> [Problem statement]: In the records that follow, the lines from the one containing "(R)-2,3-Dihydroxy-3-methylpentanoate:NADP+ oxidoreductase |" to the one containing "phosphate ⇌ (S)-2-Acetolactate", inclusive, are to be given again exactly.

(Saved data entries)
One subsystem of AGORA2 Bifidobacterium breve DSM 20213, a genome-scale metabolic model of Bifidobacterium breve DSM 20213, version 2.01: 23 reactions and 14 genes.

reaction | equation | compartment | EC | gene rule | PMID
dihydroxy-acid dehydratase (2,3-dihydroxy-3-methylbutanoate) | (R)-2,3-Dihydroxy-3-methylbutanoate → 3-methyl-2-oxobutanoate + Water | cytosol | 4.2.1.9 | 518634.7.1611.peg | -
3-methyl-2-oxobutanoate synthase | 3-Carboxy-3-hydroxy-4-methylpentanoate + Coenzyme A + proton ⇌ 3-methyl-2-oxobutanoate + Acetyl-CoA + Water | cytosol | 2.3.3.13, 4.1.3.12 | 518634.7.219.peg | -
Valine Transaminase | 2-Oxoglutarate + L-valine ⇌ 3-methyl-2-oxobutanoate + L-glutamate | cytosol | 2.6.1.42, 2.6.1.6 | 518634.7.964_18.peg | -
Isoleucine Transaminase | 2-Oxoglutarate + L-isoleucine ⇌ 3-methyl-2-oxopentanoate + L-glutamate | cytosol | 2.6.1.42 | 518634.7.964_18.peg | -
2-oxoisovalerate dehydrogenase (acylating; 3-methyl-2-oxopentanoate) | 3-methyl-2-oxopentanoate + Coenzyme A + Nicotinamide adenine dinucleotide → 2-methylbutanoyl-CoA(4-) + Carbon dioxide + Nicotinamide adenine dinucleotide - reduced | cytosol | 1.2.1.25 | - | -
Leucine Transaminase | 2-Oxoglutarate + L-leucine ⇌ 4-methyl-2-oxopentanoate + L-glutamate | cytosol | 2.6.1.42, 2.6.1.6, 2.6.1.67 | 518634.7.964_18.peg | -
2-oxoisovalerate dehydrogenase (acylating; 4-methyl-2-oxopentaoate) | 4-methyl-2-oxopentanoate + Coenzyme A + Nicotinamide adenine dinucleotide ⇌ Carbon dioxide + Isovaleryl-CoA + Nicotinamide adenine dinucleotide - reduced | cytosol | 1.2.1.25 | - | -
3 hydroxyisobutyrate dehydrogenase | 3-hydroxy-2-methylpropanoate + Nicotinamide adenine dinucleotide → 2-methyl-3-oxopropanoate + proton + Nicotinamide adenine dinucleotide - reduced | cytosol | 1.1.1.31 | BBBR_RS02860 | -
(2R,3S)-3-methylmalate:NAD+ oxidoreductase | D-erythro-3-Methylmalate + Nicotinamide adenine dinucleotide → 2-Oxobutanoate + Carbon dioxide + Nicotinamide adenine dinucleotide - reduced | cytosol | - | 518634.7.479.peg | -
(S)-2-Aceto-2-hydroxybutanoate pyruvate-lyase (carboxylating) | 2-Oxobutanoate + Hydroxy ethyl Thiamin diphosphate ⇌ (S)-2-Aceto-2-hydroxybutanoate + Thiamine diphosphate | cytosol | 2.2.1.6 | 518634.7.400_7.peg or 518634.7.401_6.peg | -
(S)-2-Aceto-2-hydroxybutanoate isomerase | (S)-2-Aceto-2-hydroxybutanoate ⇌ (R)-3-Hydroxy-3-methyl-2-oxopentanoate | cytosol | 1.1.1.86, 5.4.99.3 | (ilvC or ilvC or ilvC or ilvC) or (ilvC or ilvC or ilvC or ilvC) | -
(R)-2,3-Dihydroxy-3-methylpentanoate:NADP+ oxidoreductase | (R)-2,3-Dihydroxy-3-methylpentanoate + Nicotinamide adenine dinucleotide phosphate ⇌ (R)-3-Hydroxy-3-methyl-2-oxopentanoate + proton + Nicotinamide adenine dinucleotide phosphate - reduced | cytosol | 1.1.1.86 | (ilvC or ilvC or ilvC or ilvC) or (ilvC or ilvC or ilvC or ilvC) | -
ketol-acid reductoisomerase (2-Acetolactate) | (S)-2-Aceto-2-hydroxybutanoate + proton + Nicotinamide adenine dinucleotide phosphate - reduced ⇌ (R)-2,3-Dihydroxy-3-methylpentanoate + Nicotinamide adenine dinucleotide phosphate | cytosol | 1.1.1.86 | 518634.7.164.peg or 518634.7.166.peg | -
Dihydroxy-acid dehydratase (2,3-dihydroxy-3-methylpentanoate) | (R)-2,3-Dihydroxy-3-methylpentanoate → 3-methyl-2-oxopentanoate + Water | cytosol | 4.2.1.9 | 518634.7.1611.peg | -
pyruvatethiamin diphosphate acetaldehydetransferase | proton + Pyruvate + Thiamine diphosphate → Carbon dioxide + Hydroxy ethyl Thiamin diphosphate | cytosol | 2.2.1.6 | (BBBR_RS01710 or BBBR_RS01710) and (ilvN or ilvN) | -
2-Acetolactate pyruvate-lyase (carboxylating) | (S)-2-Acetolactate + Thiamine diphosphate ⇌ Hydroxy ethyl Thiamin diphosphate + Pyruvate | cytosol | 2.2.1.6 | 518634.7.400_7.peg or 518634.7.401_6.peg | -
3-isopropylmalate dehydrogenase (EC 1.1.1.85) | 3-Carboxy-2-hydroxy-4-methylpentanoate + Nicotinamide adenine dinucleotide ⇌ 3-Carboxy-4-methyl-2-oxopentanoate + proton + Nicotinamide adenine dinucleotide - reduced | cytosol | 1.1.1.85 | 518634.7.479.peg | -
2-Oxo-4-methyl-3-carboxypentanoate decarboxylation | 3-Carboxy-4-methyl-2-oxopentanoate + proton → 4-methyl-2-oxopentanoate + Carbon dioxide | cytosol | 1.1.1.85 | - | -
3-isopropylmalate dehydratase | 3-Carboxy-2-hydroxy-4-methylpentanoate ⇌ 2-Isopropylmaleate + Water | cytosol | 4.2.1.33 | 518634.7.1285_15.peg or 518634.7.1286_16.peg | -
2-isopropylmalate hydratase | 2-Isopropylmaleate + Water ⇌ 3-Carboxy-3-hydroxy-4-methylpentanoate | cytosol | 4.2.1.33 | 518634.7.1285_15.peg or 518634.7.1286_16.peg | -
ketol-acid reductoisomerase (2,3-dihydroxy-3-methylbutanoate) | (R)-2,3-Dihydroxy-3-methylbutanoate + Nicotinamide adenine dinucleotide phosphate ⇌ (S)-2-Acetolactate + proton + Nicotinamide adenine dinucleotide phosphate - reduced | cytosol | 1.1.1.86 | 518634.7.164.peg or 518634.7.166.peg | -
(S)-2-Acetolactate isomerase | (S)-2-Acetolactate ⇌ 2-Oxo-3-hydroxyisovalerate | cytosol | 5.4.99.3, 1.1.1.86 | 518634.7.164.peg or 518634.7.166.peg | -
ketol-acid reductoisomerase (2,3-dihydroxy-3-methylbutanoate) | (R)-2,3-Dihydroxy-3-methylbutanoate + Nicotinamide adenine dinucleotide phosphate ⇌ 2-Oxo-3-hydroxyisovalerate + proton + Nicotinamide adenine dinucleotide phosphate - reduced | cytosol | 1.1.1.86 | 518634.7.164.peg or 518634.7.166.peg | -

Genes: ilvC, 518634.7.219.peg, 518634.7.400_7.peg, 518634.7.401_6.peg, BBBR_RS01710, ilvN, 518634.7.164.peg, 518634.7.166.peg, 518634.7.1611.peg, BBBR_RS02860, 518634.7.964_18.peg, 518634.7.479.peg, 518634.7.1285_15.peg, 518634.7.1286_16.peg

Subsystem: Valine, leucine, and isoleucine metabolism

> [Exercise response]:
(R)-2,3-Dihydroxy-3-methylpentanoate:NADP+ oxidoreductase | (R)-2,3-Dihydroxy-3-methylpentanoate + Nicotinamide adenine dinucleotide phosphate ⇌ (R)-3-Hydroxy-3-methyl-2-oxopentanoate + proton + Nicotinamide adenine dinucleotide phosphate - reduced | cytosol | 1.1.1.86 | (ilvC or ilvC or ilvC or ilvC) or (ilvC or ilvC or ilvC or ilvC) | -
ketol-acid reductoisomerase (2-Acetolactate) | (S)-2-Aceto-2-hydroxybutanoate + proton + Nicotinamide adenine dinucleotide phosphate - reduced ⇌ (R)-2,3-Dihydroxy-3-methylpentanoate + Nicotinamide adenine dinucleotide phosphate | cytosol | 1.1.1.86 | 518634.7.164.peg or 518634.7.166.peg | -
Dihydroxy-acid dehydratase (2,3-dihydroxy-3-methylpentanoate) | (R)-2,3-Dihydroxy-3-methylpentanoate → 3-methyl-2-oxopentanoate + Water | cytosol | 4.2.1.9 | 518634.7.1611.peg | -
pyruvatethiamin diphosphate acetaldehydetransferase | proton + Pyruvate + Thiamine diphosphate → Carbon dioxide + Hydroxy ethyl Thiamin diphosphate | cytosol | 2.2.1.6 | (BBBR_RS01710 or BBBR_RS01710) and (ilvN or ilvN) | -
2-Acetolactate pyruvate-lyase (carboxylating) | (S)-2-Acetolactate + Thiamine diphosphate ⇌ Hydroxy ethyl Thiamin diphosphate + Pyruvate | cytosol | 2.2.1.6 | 518634.7.400_7.peg or 518634.7.401_6.peg | -
3-isopropylmalate dehydrogenase (EC 1.1.1.85) | 3-Carboxy-2-hydroxy-4-methylpentanoate + Nicotinamide adenine dinucleotide ⇌ 3-Carboxy-4-methyl-2-oxopentanoate + proton + Nicotinamide adenine dinucleotide - reduced | cytosol | 1.1.1.85 | 518634.7.479.peg | -
2-Oxo-4-methyl-3-carboxypentanoate decarboxylation | 3-Carboxy-4-methyl-2-oxopentanoate + proton → 4-methyl-2-oxopentanoate + Carbon dioxide | cytosol | 1.1.1.85 | - | -
3-isopropylmalate dehydratase | 3-Carboxy-2-hydroxy-4-methylpentanoate ⇌ 2-Isopropylmaleate + Water | cytosol | 4.2.1.33 | 518634.7.1285_15.peg or 518634.7.1286_16.peg | -
2-isopropylmalate hydratase | 2-Isopropylmaleate + Water ⇌ 3-Carboxy-3-hydroxy-4-methylpentanoate | cytosol | 4.2.1.33 | 518634.7.1285_15.peg or 518634.7.1286_16.peg | -
ketol-acid reductoisomerase (2,3-dihydroxy-3-methylbutanoate) | (R)-2,3-Dihydroxy-3-methylbutanoate + Nicotinamide adenine dinucleotide phosphate ⇌ (S)-2-Acetolactate + proton + Nicotinamide adenine dinucleotide phosphate - reduced | cytosol | 1.1.1.86 | 518634.7.164.peg or 518634.7.166.peg | -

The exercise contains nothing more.